Organism: Homo sapiens
Source: Harmonizome dataset LINCS L1000 CMAP Chemical Perturbation Consensus Signatures
Set type: small molecule perturbation
Association: gene-small molecule associations by differential expression of gene following small molecule perturbation
Measurement: gene expression by L1000 assay

Increased expression (206):
TRAF6, RNPS1, MORC3, NOVA1, EDEM3, ZNF410, RSBN1, TRIM23, ATP8B4, CTSG, GPATCH2L, G3BP2, ZNF292, SLC15A2, TRAPPC11, DDIT3, EAF2, PPP4R2, PHF21A, ATG14, SCPEP1, SNX16, PIK3C2G, CLDN8, HNRNPH2,
FGF12, SIKE1, ZBTB3, PCF11, FAM117A, SEC22A, RAF1, ABCD4, SLC16A7, CDC27, LTN1, ETFDH, CCDC186, UBE2D3, MINPP1, LRP2BP, TIPRL, MOSPD1, CCDC121, AZU1, ZNF223, KDM6A, NANOG, FBXO28, HIPK3,
SNX3, ATG2B, ARMCX1, ZNF263, GOLGA8H, FEM1B, WRN, ALDH6A1, PUM2, TTI2, ZNF484, SOS2, TUBAL3, FYB1, TGFBR1, MAX, E2F6, RPS4X, P2RY1, TRIM52, ZNF480, ZNF254, SMG8, NGDN, TPP1,
SCG5, PTN, SMAD5, MBTPS1, ATP6V1E1, DBT, CBLL1, RNASE3, NAP1L2, LRRC8B, PSEN1, ADNP2, ARL4A, PIKFYVE, CDC40, RMC1, EHHADH, NUMB, ERO1B, ZNF10, CEP70, ZNF345, TBC1D15, SIGLEC6, HAUS6,
PKDREJ, ZNF143, FAM204A, LAMTOR3, SIRT1, ARL6IP1, ALKBH1, NXT2, BANP, TIPARP, YTHDF3, LIN28A, QSOX1, FOXO4, EXOC6B, SUMO1, DNAJB14, SETX, ZNF227, ATP4B, MGST2, SLC9A2, C1orf115, CASC3, SCAPER,
UBE2W, ALB, MTM1, GPBP1L1, SETMAR, ZBTB6, ZFAND6, RPS27, VIPAS39, PRRC1, GAN, KLHL2, TSPAN2, ZNF394, ZKSCAN5, HSPA13, MED21, CLK4, OSTM1, SEC61G, ERLIN2, SPINK2, ZNF248, ZFX, DCX,
TMEM50B, ERCC6L, IST1, PIK3C3, LINC02249, PLEKHB2, ZCCHC10, SYK, SATB1, FBXO34, RBM12B, VASH2, YPEL5, CXCL12, SUCO, RP2, CEP15, CPEB3, SH3BGRL, SUPT7L, HSD17B2, PAPOLA, THUMPD1, STXBP3, SELPLG,
RNASE2, GTF2E2, TRIP4, ITGAL, CTBS, FBXO3, INHBE, REG3A, GOLPH3L, PRKAB2, NR5A2, WDR37, LY96, ACAD8, MANBA, ZNF571, NR3C2, ELANE, KAT2B, BBS9, NFASC, PIGN, LINS1, SARAF, ANKMY2,
ATG4A, SHOC2, FIP1L1, NCF4, TOPORS, ATP5MJ

Decreased expression (208):
MFAP2, ZFHX3, GALNT2, TGM2, GPRC5A, TEX28, OVOL1, SFTPA2, EVPL, PRSS22, OTOF, LRRC32, ATIC, MUC5B, INO80D, MATN1, VWA8, PTPRU, TRAM2, SLC22A7, BLMH, CHAD, AQP5, LARP1, KPNB1,
TRIP10, TGFBI, BAG1, HDAC11, PRB1, PMEPA1, SEMA3B, LPO, SLPI, LMX1B, LILRB3, PRB3, NTM, SFTPC, ITPR3, CTDSPL, AXL, SRPX2, MAL, MSLN, COL10A1, HNF1B, MELTF, PRB4, ATF6B,
ALPP, ZDHHC24, SIGMAR1, TAF6L, SFTPB, DNAAF11, DTX2, SERPINA1, OLFML2B, NECAB3, IGF1R, GRAP2, IER3, SEPTIN8, DDX21, CD151, ENTPD6, FRMD1, PITX1, CROCC, BMP15, SLC6A6, TBC1D2, CEACAM5, WDR4,
FSTL3, PAOX, PACSIN3, ASAP1, SHOX, OLA1, PSMC3, ELF3, OXT, SLC17A9, PTGIR, SERPINE1, GRM4, LEF1, TCF3, TSPAN1, ASF1B, TEX13B, HTR3B, SFTPD, PTPRCAP, JPT2, MRPS18A, TUBB2A, ADGRE5,
GPR4, TRPV4, LIMK1, CEP250, PKP3, PGLYRP4, B3GNT3, LBR, SLC28A1, RFX2, ELN, CASR, RPL14, CLCF1, GADD45B, FUT6, HCG9, SIT1, PRPF31, MUC4, GALK1, G6PC3, MRAS, ATP10A, FN1,
PPARG, CLIC1, NOTCH3, DBN1, EFNA2, RAI14, FBXW10B, BIN1, AMHR2, MUC1, DBNDD1, KLC2, SEMA3G, FASTKD4, CRH, PTGES2, ID1, AGER, CHRNB2, ZNF536, MBL1P, SFN, DLX6, CYP2D7, DLEC1,
EDN1, OSBPL10, TINAGL1, SPRR2B, SNED1, EPS8L2, ARHGEF16, TCIM, DUSP14, ADRA2C, PLD2, AP2B1, COL11A2, PEAK1, FHL2, RNF208, CNTFR, SLC6A4, BATF3, TNFRSF10C, KRT7, NLE1, NKX3-1, IHH, PDE6G,
STX10, CHRM5, DOC2B, KIF1C, TRH, PDLIM1, ECH1, DNM1, ELOVL5, CCDC102B, DCTPP1, COL18A1, TLX1, LRRC41, SYDE1, CLMN, LILRB1, CCL18, GOT2, SLC19A1, DNAAF8, ASMTL-AS1, PLCG1, WNT11, MAPK13,
LIPE, FXYD3, ITPKC, KHDRBS1, LSR, GFRA3, PAFAH1B3, DHRS12

Gene list: BRD-K47783463
scopolamine N-oxide-6335
Homo sapiens, Harmonizome dataset CMAP Signatures of Differentially Expressed Genes for Small Molecules

Set type: small molecule perturbation
Association: gene-small molecule associations by differential expression of gene following small molecule perturbation
Measurement: gene expression by microarray

Increased expression (97):
- HLA-DOA (major histocompatibility complex, class II, DO alpha)
- DRC4 (dynein regulatory complex subunit 4)
- SFTPB (surfactant protein B)
- MB (myoglobin)
- NSD1 (nuclear receptor binding SET domain protein 1)
- SLC15A1 (solute carrier family 15 member 1)
- NUP214 (nucleoporin 214)
- DST (dystonin)
- ZNF174 (zinc finger protein 174)
- PDLIM7 (PDZ and LIM domain 7)
- FEZ1 (fasciculation and elongation protein zeta 1)
- CEP350 (centrosomal protein 350)
- STBD1 (starch binding domain 1)
- DOCK5 (dedicator of cytokinesis 5)
- TTC38 (tetratricopeptide repeat domain 38)
- MRPS12 (mitochondrial ribosomal protein S12)
- BRF1 (BRF1 general transcription factor IIIB subunit)
- IGHM (immunoglobulin heavy constant mu)
- IL1RAPL2 (interleukin 1 receptor accessory protein like 2)
- SPSB3 (splA/ryanodine receptor domain and SOCS box containing 3)
- RIMS3 (regulating synaptic membrane exocytosis 3)
- ARVCF (ARVCF delta catenin family member)
- CABYR (calcium binding tyrosine phosphorylation regulated)
- BAIAP3 (BAI1 associated protein 3)
- PTPN1 (protein tyrosine phosphatase non-receptor type 1)
- KCNIP1 (potassium voltage-gated channel interacting protein 1)
- MVK (mevalonate kinase)
- CACNG4 (calcium voltage-gated channel auxiliary subunit gamma 4)
- GM2A (ganglioside GM2 activator)
- SAP30 (Sin3A associated protein 30)
- LY6G6C (lymphocyte antigen 6 family member G6C)
- IL33 (interleukin 33)
- SYNJ2 (synaptojanin 2)
- MYL4 (myosin light chain 4)
- FBXO31 (F-box protein 31)
- MLLT10 (MLLT10 histone lysine methyltransferase DOT1L cofactor)
- DAG1 (dystroglycan 1)
- INO80B (INO80 complex subunit B)
- INPP5B (inositol polyphosphate-5-phosphatase B)
- CLCN4 (Cl-/H+ antiporter 4)
- LAMA4 (laminin subunit alpha 4)
- TOP3A (DNA topoisomerase III alpha)
- DENND3 (DENN domain containing 3)
- FRMPD1 (FERM and PDZ domain containing 1)
- DNAJB5 (DnaJ heat shock protein family (Hsp40) member B5)
- N4BP1 (NEDD4 binding protein 1)
- ELF3 (E74 like ETS transcription factor 3)
- HLA-DMA (major histocompatibility complex, class II, DM alpha)
- PARM1 (prostate androgen-regulated mucin-like protein 1)
- FAM13A (family with sequence similarity 13 member A)
- MARK4 (microtubule affinity regulating kinase 4)
- APOLD1 (apolipoprotein L domain containing 1)
- PPARA (peroxisome proliferator activated receptor alpha)
- PRKG2 (protein kinase cGMP-dependent 2)
- NR4A1 (nuclear receptor subfamily 4 group A member 1)
- H3C7 (H3 clustered histone 7)
- NOX1 (NADPH oxidase 1)
- RGS5 (regulator of G protein signaling 5)
- GAL3ST4 (galactose-3-O-sulfotransferase 4)
- RIMS2 (regulating synaptic membrane exocytosis 2)
- EPB41L4B (erythrocyte membrane protein band 4.1 like 4B)
- POLR2J4 (RNA polymerase II subunit J4 (pseudogene))
- MED16 (mediator complex subunit 16)
- ANKLE2 (ankyrin repeat and LEM domain containing 2)
- CDK5RAP2 (CDK5 regulatory subunit associated protein 2)
- CLN6 (CLN6 transmembrane ER protein)
- ARHGAP24 (Rho GTPase activating protein 24)
- USB1 (U6 snRNA biogenesis phosphodiesterase 1)
- CYBA (cytochrome b-245 alpha chain)
- LDB3 (LIM domain binding 3)
- MTHFR (methylenetetrahydrofolate reductase)
- BRF2 (BRF2 general transcription factor IIIB subunit)
- MANBA (mannosidase beta)
- ARHGAP33 (Rho GTPase activating protein 33)
- NEBL (nebulette)
- CDC25A (cell division cycle 25A)
- PAPPA2 (pappalysin 2)
- PAFAH2 (platelet activating factor acetylhydrolase 2)
- ADAM28 (ADAM metallopeptidase domain 28)
- WWOX (WW domain containing oxidoreductase)
- TENM1 (teneurin transmembrane protein 1)
- XIAP (X-linked inhibitor of apoptosis)
- GPR3 (G protein-coupled receptor 3)
- ELK4 (ETS transcription factor ELK4)
- PKP3 (plakophilin 3)
- SEMA4D (semaphorin 4D)
- ICAM5 (intercellular adhesion molecule 5)
- DCTN1 (dynactin subunit 1)
- ENOX2 (ecto-NOX disulfide-thiol exchanger 2)
- UBE3B (ubiquitin protein ligase E3B)
- SERPINA1 (serpin family A member 1)
- IKZF5 (IKAROS family zinc finger 5)
- PRSS22 (serine protease 22)
- H4C2 (H4 clustered histone 2)
- SHMT1 (serine hydroxymethyltransferase 1)
- SLC1A7 (solute carrier family 1 member 7)
- BTD (biotinidase)

Decreased expression (98):
- THBS3 (thrombospondin 3)
- STIM1 (stromal interaction molecule 1)
- SLC2A6 (solute carrier family 2 member 6)
- ZNF33B (zinc finger protein 33B)
- MRPS34 (mitochondrial ribosomal protein S34)
- ERN2 (endoplasmic reticulum to nucleus signaling 2)
- ANKRD13C-DT (ANKRD13C divergent transcript)
- TSPAN8 (tetraspanin 8)
- LRP5L (LDL receptor related protein 5 like (pseudogene))
- CCDC106 (coiled-coil domain containing 106)
- PPM1G (protein phosphatase, Mg2+/Mn2+ dependent 1G)
- IL11RA (interleukin 11 receptor subunit alpha)
- PACS1 (phosphofurin acidic cluster sorting protein 1)
- WBP2 (WW domain binding protein 2)
- TEAD3 (TEA domain transcription factor 3)
- PSKH1 (protein serine kinase H1)
- TAGLN3 (transgelin 3)
- ADGRF1 (adhesion G protein-coupled receptor F1)
- LHFPL2 (LHFPL tetraspan subfamily member 2)
- ATP13A2 (ATPase cation transporting 13A2)
- NRTN (neurturin)
- PLCB3 (phospholipase C beta 3)
- HIRA (histone cell cycle regulator)
- SPSB1 (splA/ryanodine receptor domain and SOCS box containing 1)
- POMT2 (protein O-mannosyltransferase 2)
- ELAVL2 (ELAV like RNA binding protein 2)
- RAB4B (RAB4B, member RAS oncogene family)
- PAN2 (poly(A) specific ribonuclease subunit PAN2)
- PLEKHO2 (pleckstrin homology domain containing O2)
- FGF13 (fibroblast growth factor 13)
- POLA2 (DNA polymerase alpha 2, accessory subunit)
- ACAD10 (acyl-CoA dehydrogenase family member 10)
- ABT1 (activator of basal transcription 1)
- RPS6KA1 (ribosomal protein S6 kinase A1)
- SIX1 (SIX homeobox 1)
- SLC4A2 (solute carrier family 4 member 2)
- ZBTB48 (zinc finger and BTB domain containing 48)
- PRPH (peripherin)
- TUBA3C (tubulin alpha 3c)
- RPUSD2 (RNA pseudouridine synthase domain containing 2)
- TRIM9 (tripartite motif containing 9)
- CHPF (chondroitin polymerizing factor)
- TMEM183A (transmembrane protein 183A)
- CCDC85C (coiled-coil domain containing 85C)
- LRP3 (LDL receptor related protein 3)
- SECTM1 (secreted and transmembrane 1)
- CHST8 (carbohydrate sulfotransferase 8)
- USP5 (ubiquitin specific peptidase 5)
- MRPL41 (mitochondrial ribosomal protein L41)
- PHLPP1 (PH domain and leucine rich repeat protein phosphatase 1)
- RAB3IL1 (RAB3A interacting protein like 1)
- FAM131A (family with sequence similarity 131 member A)
- HOXA2 (homeobox A2)
- INPP5A (inositol polyphosphate-5-phosphatase A)
- NDUFAF7 (NADH:ubiquinone oxidoreductase complex assembly factor 7)
- HOXA4 (homeobox A4)
- TESK2 (testis associated actin remodelling kinase 2)
- CORO2A (coronin 2A)
- CEP131 (centrosomal protein 131)
- JHY (junctional cadherin complex regulator)
- SNHG3 (small nucleolar RNA host gene 3)
- NLRX1 (NLR family member X1)
- RPAP1 (RNA polymerase II associated protein 1)
- SLC17A5 (solute carrier family 17 member 5)
- CHKB (choline kinase beta)
- TRIM45 (tripartite motif containing 45)
- ASB13 (ankyrin repeat and SOCS box containing 13)
- SRBD1 (S1 RNA binding domain 1)
- ACP2 (acid phosphatase 2, lysosomal)
- MAP4K2 (mitogen-activated protein kinase kinase kinase kinase 2)
- GRWD1 (glutamate rich WD repeat containing 1)
- IFT56 (intraflagellar transport 56)
- ZNF189 (zinc finger protein 189)
- FSTL3 (follistatin like 3)
- SLITRK5 (SLIT and NTRK like family member 5)
- SH2D4A (SH2 domain containing 4A)
- ZNF668 (zinc finger protein 668)
- METTL25B (methyltransferase like 25B)
- CLEC2B (C-type lectin domain family 2 member B)
- SLC46A3 (solute carrier family 46 member 3)
- ZBTB3 (zinc finger and BTB domain containing 3)
- NECAP2 (NECAP endocytosis associated 2)
- GALNT14 (polypeptide N-acetylgalactosaminyltransferase 14)
- ERF (ETS2 repressor factor)
- TOMM22 (translocase of outer mitochondrial membrane 22)
- ALS2CL (ALS2 C-terminal like)
- ZNF85 (zinc finger protein 85)
- ZNF747 (zinc finger protein 747)
- IFIT2 (interferon induced protein with tetratricopeptide repeats 2)
- CLDN11 (claudin 11)
- MOXD1 (monooxygenase DBH like 1)
- LZTR1 (leucine zipper like post translational regulator 1)
- SHROOM2 (shroom family member 2)
- CORT (cortistatin)
- ADCY7 (adenylate cyclase 7)
- STIMATE (STIM activating enhancer)
- APH1B (aph-1B gamma-secretase subunit)
- PYCARD (PYD and CARD domain containing)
....................
### Exercise requirements:
Using the data above, reproduce exactly the lines from the line that contains "- CEP350 (centrosomal protein 350)" through the line that contains "- ELF3 (E74 like ETS transcription factor 3)", including both.

### Task response:
- CEP350 (centrosomal protein 350)
- STBD1 (starch binding domain 1)
- DOCK5 (dedicator of cytokinesis 5)
- TTC38 (tetratricopeptide repeat domain 38)
- MRPS12 (mitochondrial ribosomal protein S12)
- BRF1 (BRF1 general transcription factor IIIB subunit)
- IGHM (immunoglobulin heavy constant mu)
- IL1RAPL2 (interleukin 1 receptor accessory protein like 2)
- SPSB3 (splA/ryanodine receptor domain and SOCS box containing 3)
- RIMS3 (regulating synaptic membrane exocytosis 3)
- ARVCF (ARVCF delta catenin family member)
- CABYR (calcium binding tyrosine phosphorylation regulated)
- BAIAP3 (BAI1 associated protein 3)
- PTPN1 (protein tyrosine phosphatase non-receptor type 1)
- KCNIP1 (potassium voltage-gated channel interacting protein 1)
- MVK (mevalonate kinase)
- CACNG4 (calcium voltage-gated channel auxiliary subunit gamma 4)
- GM2A (ganglioside GM2 activator)
- SAP30 (Sin3A associated protein 30)
- LY6G6C (lymphocyte antigen 6 family member G6C)
- IL33 (interleukin 33)
- SYNJ2 (synaptojanin 2)
- MYL4 (myosin light chain 4)
- FBXO31 (F-box protein 31)
- MLLT10 (MLLT10 histone lysine methyltransferase DOT1L cofactor)
- DAG1 (dystroglycan 1)
- INO80B (INO80 complex subunit B)
- INPP5B (inositol polyphosphate-5-phosphatase B)
- CLCN4 (Cl-/H+ antiporter 4)
- LAMA4 (laminin subunit alpha 4)
- TOP3A (DNA topoisomerase III alpha)
- DENND3 (DENN domain containing 3)
- FRMPD1 (FERM and PDZ domain containing 1)
- DNAJB5 (DnaJ heat shock protein family (Hsp40) member B5)
- N4BP1 (NEDD4 binding protein 1)
- ELF3 (E74 like ETS transcription factor 3)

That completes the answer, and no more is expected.